Ellah, Zülcelal-i ve’l-ikram’dır. Yani celal ve ikram sahibidir. Celal sıfatıyla âlemi mevt ve fenaya, zeval ve firaka mahkûm eder. Aynı anda ikram sahibidir. Zahiren mevt ve fenaya, zeval ve fenaya giden mevcudatın vücudlarını pek çok elvah-ı mahfuzada muhafaza eder ve haşir sabahında onları tekrar diriltip dar-ı ahirette bekaya mazhar eder. Mesela bir çiçek öldü. Zahiren kendisi fenaya ve ademe gider. Fakat ifade ettiği manalar baki kalır. Yani o çiçek, zişuur olan cin, inse ve meleğe manası olan tevhid-i Zat, tevhid-i sıfat, tevhid-i esma ve tevhid-i ef’ali ifade eylemiş, tecelliyat-ı esma-i İlahiyeye ayine olduğunu bildirmiş, zakir ve müsebbih olduğunu ilan etmiştir. Bu manalar bakidir, ölmez. O çiçek, zahiri bir vücudu kaybeder. Ancak ifade ettiği mezkur manalar, pek çok yerlerde muhafaza edilir, kayd ve zabt altına alınır. Mesela;
1) Cenab-ı Hak o manaları bizzat kendisi seyreder. Bu cihette o manalar, Allah’ın ilminde baki kalır.

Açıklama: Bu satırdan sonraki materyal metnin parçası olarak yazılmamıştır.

AGORA2 Faecalibacterium prausnitzii L2 6: Transport, extracellular (part 3 of 3)
Organism: Faecalibacterium prausnitzii L2 6
452 reactions and 123 genes.

reaction | equation | compartment | EC | gene rule | PMID
MMAt2e: Facilitated Diffusion via Aquaporin into Extracellular Space | methylammonium [cytosol] ⇌ methylammonium [extracellular space] | several | - | - | -
MNabc: manganese transport via ABC system | ATP [cytosol] + H2O [cytosol] + Mn2+ [extracellular space] → ADP [cytosol] + H+ [cytosol] + Mn2+ [cytosol] + phosphate [cytosol] | several | 3.6.3.35 | - | -
MRPHN_3GLCt: transport of D-Glucuronate Morphine 3-Glucuronide | Morphine 3-Glucuronide [extracellular space] → Morphine 3-Glucuronide [cytosol] | several | - | 718252.3.1173_58.peg | -
MRPHN_6GLCt: transport of D-Glucuronate Morphine 6-Glucuronide | Morphine 6-Glucuronide [extracellular space] → Morphine 6-Glucuronide [cytosol] | several | - | 718252.3.1173_58.peg | -
MRPHNte: beta-glucuronidase reaction product export Morphine | Morphine [cytosol] → Morphine [extracellular space] | several | - | - | -
MTZ_GLCt: transport of D-Glucuronate Metronidazole Beta-D-Glucuronide | Metronidazole Beta-D-Glucuronide [extracellular space] → Metronidazole Beta-D-Glucuronide [cytosol] | several | - | 718252.3.1173_58.peg | -
MTZte: beta-glucuronidase reaction product export Metronidazole | Metronidazole [cytosol] → Metronidazole [extracellular space] | several | - | - | -
NACUP: Uptake of Nicotinic Acid | Nicotinate [extracellular space] → Nicotinate [cytosol] | several | - | 718252.3.1326.peg | -
NAt3_1: Sodium Proton Antiporter (H:Na Is 1:1) | H+ [extracellular space] + Sodium [cytosol] ⇌ H+ [cytosol] + Sodium [extracellular space] | several | - | 718252.3.peg.1454 or 718252.3.peg.1454 or 718252.3.peg.1716 or 718252.3.peg.1716 | -
NH4tb: Transport of Ammonium ion | Ammonium [extracellular space] ⇌ Ammonium [cytosol] | several | 3.2.1.18 | - | -
NSLDP_M5_GLCt: transport of D-Glucuronate Nisoldipine (M5) Glucuronide | Nisoldipine (M5) Glucuronide [extracellular space] → Nisoldipine (M5) Glucuronide [cytosol] | several | - | 718252.3.1173_58.peg | -
NSLDP_M5te: beta-glucuronidase reaction product export Nisoldipine (M5) | Nisoldipine (M5) [cytosol] → Nisoldipine (M5) [extracellular space] | several | - | - | -
NVERP_GLCt: transport of D-Glucuronate Norverapamil Glucuronide | Norverapamil Glucuronide [extracellular space] → Norverapamil Glucuronide [cytosol] | several | - | 718252.3.1173_58.peg | -
NVERPte: beta-glucuronidase reaction product export Norverapamil | Norverapamil [cytosol] → Norverapamil [extracellular space] | several | - | - | -
N_OH_PHTN_GLCt: transport of D-Glucuronate N-Hydroxylated Phenacetin Glucuronide | N-Hydroxylated Phenacetin Glucuronide [extracellular space] → N-Hydroxylated Phenacetin Glucuronide [cytosol] | several | - | 718252.3.1173_58.peg | -
N_OH_PHTNte: beta-glucuronidase reaction product export N-Hydroxylated Phenacetin | N-Hydroxylated Phenacetin [cytosol] → N-Hydroxylated Phenacetin [extracellular space] | several | - | - | -
O2t: O2 Transport (Diffusion) | O2 [extracellular space] ⇌ O2 [cytosol] | several | - | - | -
ODSM_EGLTMN_GLCt: transport of D-Glucuronate O-Desmethylepigalantamine Glucuronide | O-Desmethylepigalantamine Glucuronide [extracellular space] → O-Desmethylepigalantamine Glucuronide [cytosol] | several | - | 718252.3.1173_58.peg | -
ODSM_EGLTMNte: beta-glucuronidase reaction product export O-Desmethylepigalantamine | O-Desmethylepigalantamine [cytosol] → O-Desmethylepigalantamine [extracellular space] | several | - | - | -
ODSM_GLTMN_GLCt: transport of D-Glucuronate O-Desmethylgalantamine Glucuronide | O-Desmethylgalantamine Glucuronide [extracellular space] → O-Desmethylgalantamine Glucuronide [cytosol] | several | - | 718252.3.1173_58.peg | -
ODSM_GLTMNte: beta-glucuronidase reaction product export O-Desmethylgalantamine | O-Desmethylgalantamine [cytosol] → O-Desmethylgalantamine [extracellular space] | several | - | - | -
OH_ETR_GLCt: transport of D-Glucuronate Etravarine Monohydroxylated Glucuronide (M7) | Etravarine Monohydroxylated Glucuronide (M7) [extracellular space] → Etravarine Monohydroxylated Glucuronide (M7) [cytosol] | several | - | 718252.3.1173_58.peg | -
OH_ETRte: beta-glucuronidase reaction product export Etravarine Monohydroxylated (M1  M2  M3) | Etravarine Monohydroxylated (M1, M2, M3) [cytosol] → Etravarine Monohydroxylated (M1, M2, M3) [extracellular space] | several | - | - | -
OH_PBL_GLCt: transport of D-Glucuronate Phenobarbital O-Glucuronide | Phenobarbital O-Glucuronide [extracellular space] → Phenobarbital O-Glucuronide [cytosol] | several | - | 718252.3.1173_58.peg | -
OH_PBLte: beta-glucuronidase reaction product export P-Hydroxyphenobarbital | P-Hydroxyphenobarbital [cytosol] → P-Hydroxyphenobarbital [extracellular space] | several | - | - | -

2) Hem o manalar, daire-i esma ve sıfata geçip bakileşir. Melaike, ruhaniyat, enbiya ve evliya için bir mütalaagah olur.
3) Hem o çiçek, zişuur olan cin, ins ve meleğe bir mektub hükmüne geçer. İfade ettiği manalar, zişuurların yani melek, cin ve insin hafızalarında yerleşip mahfuz kalır.
4) O manalar Alem-i Misal, Levh-i Mahfuz, Alem-i Kabir, Alem-i Berzah gibi elvah-ı mahfuzaya geçer, melaike, ruhaniyat, enbiya ve evliya için bir mütalaagah olur.
5) Hem o manalar, cennetin temel yapıları suretinde tecessüm eder ve ehl-i imana ikram edilir. Hem bütün mevcudatın zikir ve tesbihatı dahi cennette meyvedar ağaçlar suretini alır, ehl-i iman o meyvelerden istifade eder. Zira mevcudatın zikir ve tesbihatı, onun manasıdır. Hangi esmaya ayinedarlık etmiş ise, o esmayı zikreder. Ehl-i iman, hem kendi tefekkürat ve amelinin mahsulatını cennette alır, hem de mevcudat-ı alemin ifade ettiği manalardan hasıl olan mahsulattan da istifade eder.
6) Mü’min, o manaları tefekkür etmekle, o tefekkürattan cennetin temel yapıları halkedilir. Böylece o manalar, cennette bakileşir.
Vehakeza bir mevcud vücuddan gittiğinde zahiren ademe gidiyor gibi görünse de hakikatte onun ifade ettiği manalar pek çok cihetlerle, pek çok yerlerde muhafaza edilir.
O halde kendini yokluktan kurtarmak istersen, O Zat-ı Rahman’a iltica eyle.
Bütün âlemin idam ve ademden kurtuluşu ve bekaya mazhar oluşu, ancak ikram ve rububiyet-i İlahiye iledir.
Bu faniler üzerine celal ve ikram-ı İlahi kurulabilir mi? Madem bu alemde celal ve ikram sıfatlarının tecellisi bedaheten görünüyor. O halde O’na bakan taraf bakidir, ölmez. Öyle ise baki bir âlem gelecektir.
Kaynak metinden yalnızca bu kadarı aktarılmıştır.